The Harvard Project on Workforce is out this week with the first-ever directory of nearly 17K short-term training providers—community-based nonprofits, apprenticeship intermediaries, colleges, and more—across the United States.
Until now, project leaders say, the infrastructure for short-term training “has been hidden in plain sight.”
The big idea: The interactive Workforce Almanac begins to make sense of this highly-fragmented market. The idea is to help policymakers, researchers, education providers, and philanthropies better understand where funding for short-term training is going and which communities are well-served and which ones aren’t.
Nathalie Gazzaneo, co-director of the Project on Workforce, says the ultimate goal is to drive resources to the people and places that most need it—and to the training programs that are most effective.

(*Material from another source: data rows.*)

One subsystem of Mada85 (Talon-Jost/SynCom), a genome-scale metabolic model of an organism or community that the file does not name: 34 reactions and 11 genes.

1. Acetyl-CoA:acetyl-CoA C-acetyltransferase, EC 2.3.1.16, 2.3.1.9
   2 Acetyl-CoA ⇌ CoA + Acetoacetyl-CoA  (cytosol)
   Genes: gnl_DSMZ_unitig_0_quiver_consensus_118994_117825 or gnl_DSMZ_unitig_0_quiver_consensus_1453431_1452274 or gnl_DSMZ_unitig_0_quiver_consensus_1499749_1500939 or gnl_DSMZ_unitig_0_quiver_consensus_3282040_3280847 or gnl_DSMZ_unitig_0_quiver_consensus_40658_41860 or gnl_DSMZ_unitig_0_quiver_consensus_521762_522949

2. (S)-3-Hydroxybutanoyl-CoA:NAD+ oxidoreductase, EC 1.1.1.35
   NAD + (S)-3-Hydroxybutyryl-CoA ⇌ H+ + NADH + Acetoacetyl-CoA  (cytosol)
   Genes: gnl_DSMZ_unitig_0_quiver_consensus_3280824_3278668 or gnl_DSMZ_unitig_0_quiver_consensus_41899_44052

3. butanoyl-CoA:acetyl-CoA C-butanoyltransferase, EC 2.3.1.9, 2.3.1.16
   Acetyl-CoA + Butyryl-CoA ⇌ CoA + 3-Oxohexanoyl-CoA  (cytosol)
   Genes: gnl_DSMZ_unitig_0_quiver_consensus_1499749_1501008 or gnl_DSMZ_unitig_0_quiver_consensus_2292460_2293506

4. (S)-Hydroxyhexanoyl-CoA:NAD+ oxidoreductase, EC 1.1.1.35
   NAD + (S)-Hydroxyhexanoyl-CoA ⇌ H+ + NADH + 3-Oxohexanoyl-CoA  (cytosol)
   Genes: gnl_DSMZ_unitig_0_quiver_consensus_3280824_3278668 or gnl_DSMZ_unitig_0_quiver_consensus_41899_44052

5. (S)-3-Hydroxybutanoyl-CoA hydro-lyase, EC 4.2.1.55
   (S)-3-Hydroxybutyryl-CoA ⇌ H2O + Crotonyl-CoA  (cytosol)
   Genes: gnl_DSMZ_unitig_0_quiver_consensus_893331_894056

6. (3R)-3-Hydroxybutanoyl-CoA hydro-lyase, EC 4.2.1.55
   (R)-3-Hydroxybutanoyl-CoA ⇌ H2O + Crotonyl-CoA  (cytosol)
   Genes: gnl_DSMZ_unitig_0_quiver_consensus_893331_894056

7. rxn03874, EC 4.2.1.55
   H2O + H+ + Crotonyl-CoA ⇌ 3-Hydroxybutanoyl-CoA  (cytosol)
   Genes: gnl_DSMZ_unitig_0_quiver_consensus_893331_894056

8. (S)-3-Hydroxydodecanoyl-CoA hydro-lyase, EC 4.2.1.17
   (S)-3-Hydroxydodecanoyl-CoA ⇌ H2O + (2E)-Dodecenoyl-CoA  (cytosol)
   Genes: gnl_DSMZ_unitig_0_quiver_consensus_3280824_3278668 or gnl_DSMZ_unitig_0_quiver_consensus_41899_44052

9. (S)-3-Hydroxyhexadecanoyl-CoA:NAD+ oxidoreductase, EC 1.1.1.35
   NAD + (S)-3-Hydroxyhexadecanoyl-CoA ⇌ H+ + NADH + 3-Oxopalmitoyl-CoA  (cytosol)
   Genes: gnl_DSMZ_unitig_0_quiver_consensus_3280824_3278668 or gnl_DSMZ_unitig_0_quiver_consensus_41899_44052

10. (S)-3-Hydroxyhexadecanoyl-CoA hydro-lyase, EC 4.2.1.17
   (S)-3-Hydroxyhexadecanoyl-CoA ⇌ H2O + (2E)-Hexadecenoyl-CoA  (cytosol)
   Genes: gnl_DSMZ_unitig_0_quiver_consensus_3280824_3278668 or gnl_DSMZ_unitig_0_quiver_consensus_41899_44052

11. (S)-3-Hydroxydodecanoyl-CoA:NAD+ oxidoreductase, EC 1.1.1.35
   NAD + (S)-3-Hydroxydodecanoyl-CoA ⇌ H+ + NADH + 3-Oxododecanoyl-CoA  (cytosol)
   Genes: gnl_DSMZ_unitig_0_quiver_consensus_3280824_3278668 or gnl_DSMZ_unitig_0_quiver_consensus_41899_44052

12. (S)-Hydroxydecanoyl-CoA:NAD+ oxidoreductase, EC 1.1.1.35
   NAD + (S)-Hydroxydecanoyl-CoA ⇌ H+ + NADH + 3-Oxodecanoyl-CoA  (cytosol)
   Genes: gnl_DSMZ_unitig_0_quiver_consensus_3280824_3278668 or gnl_DSMZ_unitig_0_quiver_consensus_41899_44052

13. (S)-Hydroxydecanoyl-CoA hydro-lyase, EC 4.2.1.17
   (S)-Hydroxydecanoyl-CoA ⇌ H2O + (2E)-Decenoyl-CoA  (cytosol)
   Genes: gnl_DSMZ_unitig_0_quiver_consensus_3280824_3278668 or gnl_DSMZ_unitig_0_quiver_consensus_41899_44052

14. (S)-Hydroxyoctanoyl-CoA:NAD+ oxidoreductase, EC 1.1.1.35
   NAD + (S)-Hydroxyoctanoyl-CoA ⇌ H+ + NADH + 3-Oxooctanoyl-CoA  (cytosol)
   Genes: gnl_DSMZ_unitig_0_quiver_consensus_3280824_3278668 or gnl_DSMZ_unitig_0_quiver_consensus_41899_44052

15. (S)-Hydroxyoctanoyl-CoA hydro-lyase, EC 4.2.1.17
   (S)-Hydroxyoctanoyl-CoA ⇌ H2O + (2E)-Octenoyl-CoA  (cytosol)
   Genes: gnl_DSMZ_unitig_0_quiver_consensus_3280824_3278668 or gnl_DSMZ_unitig_0_quiver_consensus_41899_44052

16. (S)-Hydroxyhexanoyl-CoA hydro-lyase, EC 4.2.1.17
   (S)-Hydroxyhexanoyl-CoA ⇌ H2O + (2E)-Hexenoyl-CoA  (cytosol)
   Genes: gnl_DSMZ_unitig_0_quiver_consensus_3280824_3278668 or gnl_DSMZ_unitig_0_quiver_consensus_41899_44052

17. 3alpha,7alpha,24-trihydroxy-5beta-cholestanoyl-CoA:NAD+ oxidoreductase, EC 1.1.1.35
   NAD + 3alpha,7alpha,24-Trihydroxy-5beta-cholestanoyl-CoA ⇌ H+ + NADH + 3alpha,7alpha-Dihydroxy-5beta-24-oxocholestanoyl-CoA  (cytosol)
   Genes: gnl_DSMZ_unitig_0_quiver_consensus_3280824_3278668 or gnl_DSMZ_unitig_0_quiver_consensus_41899_44052

18. 3alpha,7alpha,12alpha,24-tetrahydroxy-5beta-cholestanoyl-CoA:NAD+ oxidoreductase, EC 1.1.1.35
   NAD + 3alpha,7alpha,12alpha,24-Tetrahydroxy-5beta-cholestanoyl-CoA ⇌ H+ + NADH + 3alpha,7alpha,12alpha-Trihydroxy-5beta-24-oxocholestanoyl-CoA  (cytosol)
   Genes: gnl_DSMZ_unitig_0_quiver_consensus_3280824_3278668 or gnl_DSMZ_unitig_0_quiver_consensus_41899_44052

19. 3alpha,7alpha,12alpha,24-tetrahydroxy-5beta-cholestanoyl-CoA:NAD+ oxidoreductase, EC 1.1.1.35
   NAD + (24R,25R)-3alpha,7alpha,12alpha,24-Tetrahydroxy-5beta-cholestan-26- oyl-CoA ⇌ H+ + NADH + 3alpha,7alpha,12alpha-Trihydroxy-5beta-24-oxocholestanoyl-CoA  (cytosol)
   Genes: gnl_DSMZ_unitig_0_quiver_consensus_3280824_3278668 or gnl_DSMZ_unitig_0_quiver_consensus_41899_44052

20. (3S)-3-Hydroxyacyl-CoA:NAD+ oxidoreductase, EC 1.1.1.35
   NAD + (Hydroxymethylphenyl)succinyl-CoA ⇌ H+ + NADH + Benzoylsuccinyl-CoA  (cytosol)
   Genes: gnl_DSMZ_unitig_0_quiver_consensus_3280824_3278668 or gnl_DSMZ_unitig_0_quiver_consensus_41899_44052

21. (S)-3-hydroxyacyl-CoA:NAD+ oxidoreductase, EC 1.1.1.35
   H+ + NADH + 3-Oxoadipyl-CoA → NAD + (3S)-3-Hydroxyadipyl-CoA  (cytosol)
   Genes: gnl_DSMZ_unitig_0_quiver_consensus_3280824_3278668 or gnl_DSMZ_unitig_0_quiver_consensus_41899_44052

22. (3S)-3-Hydroxyacyl-CoA:NAD+ oxidoreductase, EC 1.1.1.35
   NAD + (S)-3-Hydroxyacyl-CoA ⇌ H+ + NADH + 3-Oxoacyl-CoA  (cytosol)
   Genes: gnl_DSMZ_unitig_0_quiver_consensus_3280824_3278668 or gnl_DSMZ_unitig_0_quiver_consensus_41899_44052

23. (3S)-3-Hydroxyacyl-CoA hydro-lyase, EC 4.2.1.17
   (S)-3-Hydroxyacyl-CoA ⇌ H2O + trans-2-Enoyl-CoA  (cytosol)
   Genes: gnl_DSMZ_unitig_0_quiver_consensus_3280824_3278668 or gnl_DSMZ_unitig_0_quiver_consensus_41899_44052

24. (S)-3-Hydroxytetradecanoyl-CoA:NAD+ oxidoreductase, EC 1.1.1.35
   H+ + NADH + 3-Oxotetradecanoyl-CoA → NAD + (S)-3-Hydroxytetradecanoyl-CoA  (cytosol)
   Genes: gnl_DSMZ_unitig_0_quiver_consensus_3280824_3278668 or gnl_DSMZ_unitig_0_quiver_consensus_41899_44052

25. (S)-3-Hydroxytetradecanoyl-CoA hydro-lyase, EC 4.2.1.17
   (S)-3-Hydroxytetradecanoyl-CoA ⇌ H2O + (2E)-Tetradecenoyl-CoA  (cytosol)
   Genes: gnl_DSMZ_unitig_0_quiver_consensus_3280824_3278668 or gnl_DSMZ_unitig_0_quiver_consensus_41899_44052

26. rxn07679, EC 4.2.1.17
   3-Hydroxy-OPC8-CoA ⇌ H2O + trans-2-Enoyl-OPC8-CoA  (cytosol)
   Genes: gnl_DSMZ_unitig_0_quiver_consensus_3280824_3278668 or gnl_DSMZ_unitig_0_quiver_consensus_41899_44052

27. rxn07680, EC 1.1.1.35
   NAD + 3-Hydroxy-OPC8-CoA ⇌ H+ + NADH + 3-Oxo-OPC8-CoA  (cytosol)
   Genes: gnl_DSMZ_unitig_0_quiver_consensus_3280824_3278668 or gnl_DSMZ_unitig_0_quiver_consensus_41899_44052

28. rxn07683, EC 4.2.1.17
   3-Hydroxy-OPC6-CoA ⇌ H2O + trans-2-Enoyl-OPC6-CoA  (cytosol)
   Genes: gnl_DSMZ_unitig_0_quiver_consensus_3280824_3278668 or gnl_DSMZ_unitig_0_quiver_consensus_41899_44052

29. rxn07684, EC 1.1.1.35
   NAD + 3-Hydroxy-OPC6-CoA ⇌ H+ + NADH + 3-Oxo-OPC6-CoA  (cytosol)
   Genes: gnl_DSMZ_unitig_0_quiver_consensus_3280824_3278668 or gnl_DSMZ_unitig_0_quiver_consensus_41899_44052

30. rxn07687, EC 4.2.1.17
   3-Hydroxy-OPC4-CoA ⇌ H2O + trans-2-Enoyl-OPC4-CoA  (cytosol)
   Genes: gnl_DSMZ_unitig_0_quiver_consensus_3280824_3278668 or gnl_DSMZ_unitig_0_quiver_consensus_41899_44052

31. rxn07688, EC 1.1.1.35
   NAD + 3-Hydroxy-OPC4-CoA ⇌ H+ + NADH + 3-Oxo-OPC4-CoA  (cytosol)
   Genes: gnl_DSMZ_unitig_0_quiver_consensus_3280824_3278668 or gnl_DSMZ_unitig_0_quiver_consensus_41899_44052

32. 3-hydroxy-5-methylhex-4-enoyl-CoA:NAD+ oxidoreductase, EC 1.1.1.35
   NAD + 3-Hydroxy-5-methylhex-4-enoyl-CoA ⇌ H+ + NADH + 5-Methyl-3-oxo-4-hexenoyl-CoA  (cytosol)
   Genes: gnl_DSMZ_unitig_0_quiver_consensus_3280824_3278668 or gnl_DSMZ_unitig_0_quiver_consensus_41899_44052

33. 3-hydroxyacyl-CoA dehydrogenase (3-oxooctadecanoyl-CoA), EC 1.1.1.35
   NAD + (S)-3-Hydroxyoctadecanoyl-CoA → H+ + NADH + 3-Oxostearoyl-CoA  (cytosol)
   Genes: gnl_DSMZ_unitig_0_quiver_consensus_3280824_3278668 or gnl_DSMZ_unitig_0_quiver_consensus_41899_44052

34. 3-Hydroxy-2-methylpropanoate:NAD+ oxidoreductase, EC 1.1.1.35
   NAD + (2R)-3-hydroxy-2-methylpropanoate ⇌ H+ + NADH + (2S)-2-methyl-3-oxopropanoate  (cytosol)
   Genes: gnl_DSMZ_unitig_0_quiver_consensus_3280824_3278668 or gnl_DSMZ_unitig_0_quiver_consensus_41899_44052

Genes: gnl_DSMZ_unitig_0_quiver_consensus_118994_117825, gnl_DSMZ_unitig_0_quiver_consensus_1453431_1452274, gnl_DSMZ_unitig_0_quiver_consensus_1499749_1500939, gnl_DSMZ_unitig_0_quiver_consensus_3282040_3280847, gnl_DSMZ_unitig_0_quiver_consensus_40658_41860, gnl_DSMZ_unitig_0_quiver_consensus_521762_522949, gnl_DSMZ_unitig_0_quiver_consensus_1499749_1501008, gnl_DSMZ_unitig_0_quiver_consensus_2292460_2293506, gnl_DSMZ_unitig_0_quiver_consensus_3280824_3278668, gnl_DSMZ_unitig_0_quiver_consensus_41899_44052, gnl_DSMZ_unitig_0_quiver_consensus_893331_894056

Subsystem: pyruvate fermentation to hexanol (engineered)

“When policymakers and philanthropies, especially local-level policymakers, are making funding decisions, it’s really important for them to have a broader view of workforce training so they can make those decisions more effectively,” she says.
The details: The availability of training varies widely by state and metro area, and the almanac allows users to drill down on those disparities.

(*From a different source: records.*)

# Cardiolipin Biosynthesis CL(a-13:0/i-14:0/16:0/i-19:0) (PW591296)

Organism: Bos taurus
Category: Metabolic
Propagated by homology from PW396965

## Summary
Cardiolipin (CL) is an important component of the inner mitochondrial membrane where it constitutes about 20% of the total lipid composition. It is essential for the optimal function of numerous enzymes that are involved in mitochondrial energy metabolism (Wikipedia). Cardiolipin biosynthesis occurs mainly in the mitochondria, but there also exists an alternative synthesis route for CDP-diacylglycerol that takes place in the endoplasmic reticulum. This second route may supplement this pathway. All membrane-localized enzymes are coloured dark green in the image. First, dihydroxyacetone phosphate (or glycerone phosphate) from glycolysis is used by the cytosolic enzyme glycerol-3-phosphate dehydrogenase [NAD(+)] to synthesize sn-glycerol 3-phosphate. Second, the mitochondrial outer membrane enzyme glycerol-3-phosphate acyltransferase esterifies an acyl-group to the sn-1 position of sn-glycerol 3-phosphate to form 1-acyl-sn-glycerol 3-phosphate (lysophosphatidic acid or LPA). Third, the enzyme 1-acyl-sn-glycerol-3-phosphate acyltransferase converts LPA into phosphatidic acid (PA or 1,2-diacyl-sn-glycerol 3-phosphate) by esterifying an acyl-group to the sn-2 position of the glycerol backbone. PA is then transferred to the inner mitochondrial membrane to continue cardiolipin synthesis. Fourth, magnesium-dependent phosphatidate cytidylyltransferase catalyzes the conversion of PA into CDP-diacylglycerol. Fifth, CDP-diacylglycerol--glycerol-3-phosphate 3-phosphatidyltransferase synthesizes phosphatidylglycerophosphate (PGP). Sixth, phosphatidylglycerophosphatase and protein-tyrosine phosphatase dephosphorylates PGP to form phosphatidylglycerol (PG). Last, cardiolipin synthase catalyzes the synthesis of cardiolipin by transferring a phosphatidyl group from a second CDP-diacylglycerol to PG. It requires a divalent metal cation cofactor.

## Reactions among these elements
1. Dihydroxyacetone phosphate + NADH => Glycerol 3-phosphate + NAD; enzyme: Glycerol-3-phosphate dehydrogenase [NAD(+)], cytoplasmic (GPD1)
2. Anteisotridecanoyl-CoA + Glycerol 3-phosphate => Coenzyme A + LysoPA(a-13:0/0:0); enzyme: Glycerol-3-phosphate acyltransferase
3. LysoPA(a-13:0/0:0) + Isotetradecanoyl-CoA => PA(a-13:0/i-14:0) + Coenzyme A; enzyme: 1-Acyl-sn-glycerol-3-phosphate acyltransferase epsilon
4. Cytidine triphosphate + PA(a-13:0/i-14:0) => Pyrophosphate + CDP-DG(a-13:0/i-14:0); enzyme: Phosphatidate cytidylyltransferase 2
5. CDP-DG(a-13:0/i-14:0) + Glycerol 3-phosphate => PGP(a-13:0/i-14:0) + Cytidine monophosphate; enzyme: CDP-diacylglycerol--glycerol-3-phosphate 3-phosphatidyltransferase, mitochondrial

## Proteins
Glycerol-3-phosphate dehydrogenase [NAD(+)], cytoplasmic (GPD1, Q5EA88); Glycerol-3-phosphate dehydrogenase [NAD(+)], cytoplasmic (GPD1, Q2HJE6); Phosphatidate cytidylyltransferase 2 (CDS2, A0JNC1); CDP-diacylglycerol--glycerol-3-phosphate 3-phosphatidyltransferase, mitochondrial (PGS1, Q2KJ28); Glycerol-3-phosphate acyltransferase; 1-Acyl-sn-glycerol-3-phosphate acyltransferase epsilon; Phosphatidylglycerophosphatase and protein-tyrosine phosphatase 1; Cardiolipin synthase

## Genes in the diagram
GPAM, AGPAT4, PTPMT1, CRLS1

## Metabolites
Anteisotridecanoyl-CoA; CDP-DG(16:0/i-19:0); CDP-DG(a-13:0/i-14:0); Coenzyme A; Cytidine monophosphate; Cytidine triphosphate; Dihydroxyacetone phosphate; Glycerol 3-phosphate; Hydrogen Ion; Isotetradecanoyl-CoA; LysoPA(a-13:0/0:0); NAD; NADH; PA(a-13:0/i-14:0); PG(16:0/16:0); PGP(a-13:0/i-14:0); Phosphate; Pyrophosphate; Water
Starch and sucrose metabolism in Limosilactobacillus reuteri
Subsystem of Lactobacillus reuteri strain 107e (Tjmoutinho/Lactobacillus), a genome-scale metabolic model of Limosilactobacillus reuteri. It holds 6 reactions and 7 genes.
The model file names no subsystems; reactions are grouped by the subsystem or pathway that their identifiers have in BiGG, VMH, KEGG or MetaCyc.

1. alpha,alpha-Trehalose:orthophosphate beta-D-glucosyltransferase (rxn01966_c), EC 2.4.1.64
   Phosphate + TRHL <-> D-Glucose + beta-D-Glucose 1-phosphate  (cytosol)
   Genes: 1598_._336_._peg_._1021

2. Maltose:phosphate 1-beta-D-glucosyltransferase (rxn01132_c), EC 2.4.1.8
   Phosphate + Maltose <-> D-Glucose + beta-D-Glucose 1-phosphate  (cytosol)
   Genes: 1598_._336_._peg_._1021

3. Maltodextrin glucosidase (maltotriose) (rxn05746_c), EC 2.4.1.8, 3.2.1.20
   H2O + Amylotriose <-> D-Glucose + Maltose  (cytosol)
   Genes: 1598_._336_._peg_._1579

4. maltose glucohydrolase (rxn00022_c), EC 3.2.1.20
   H2O + Maltose -> 2 D-Glucose  (cytosol)
   Genes: 1598_._336_._peg_._1579 or (1598_._336_._peg_._1877 or 1598_._336_._peg_._2173 or 1598_._336_._peg_._2174)

5. beta-D-Glucose 1-phosphate 1,6-phosphomutase (rxn01967_c), EC 5.4.2.6
   beta-D-Glucose 1-phosphate <-> beta-D-Glucose 6-phosphate  (cytosol)
   Genes: 1598_._336_._peg_._1022 or 1598_._336_._peg_._1022

6. sucrose:phosphate alpha-D-glucosyltransferase (rxn00577_c), EC 2.4.1.7
   Phosphate + Sucrose <-> D-Fructose + Glucose-1-phosphate  (cytosol)
   Genes: 1598_._336_._peg_._1469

- Connecticut, for example, only has six training providers for every 100K workers, while Maine has 32 per 100K.
Some states, including Maine, rely heavily on training providers supported by federal funding from the Workforce Innovation and Opportunity Act. Others lean more heavily on community colleges or, in places like Massachusetts, on apprenticeship sponsors.
- Across all states, at least two-thirds of the training providers operate outside of the federal government’s primary workforce system funded by WIOA.
An Evolving Tool
The directory draws on federal data on postsecondary institutions (IPEDS), WIOA-eligible training providers (TPR), registered apprenticeships (RAPIDS), and nonprofit organizations that offer training and credentials that take less than two years to complete. For now, the almanac only includes provider names, locations, and types, such as whether they are WIOA-eligible.
But as the team continues to build out the tool, it plans to add more specific information on programs, the types of jobs they’re training people for, and how those align with local needs.
“There is a significant mismatch between job openings and job seekers in this country,” says David Deming, the lead researcher on the almanac and a professor of political economy at Harvard. “Emerging technologies require new skills, and a more integrated approach to workforce training is required to better prepare the U.S. workforce now and in the future.”
Who’s it for: Gazzaneo says that throughout the development process, the Harvard team tested the directory with intended users, including policymakers, researchers, and training providers themselves. The team assumed that education providers would primarily use the almanac as a benchmarking tool—but found out that they were just as interested in visibility and the opportunity to find other providers to collaborate with.
A number of the country’s largest nonprofit providers, like Per Scholas, are already experimenting with how to scale up through collaboration. Per Scholas’ community-partner strategy is about cost efficiencies, local trust and insights, and strengthening economies, says Plinio Ayala, the group’s longtime president and CEO.
“There are so many workforce models across the country, and often there is significant crossover in services being delivered,” Ayala says. “I’ve always believed in the ‘stay in your lane’ approach.”
Parting thought: With the new Workforce Almanac, it may now be easier for providers to see their lane. And the Harvard team plans to continue adding features and making updates.
“We’d love to keep hearing from people, from practitioners, about how we can continue to refine the tool to move the field more toward clarity and equity,” Gazzaneo says. “This is meant to be used. And this is meant to see how it can be improved over time.”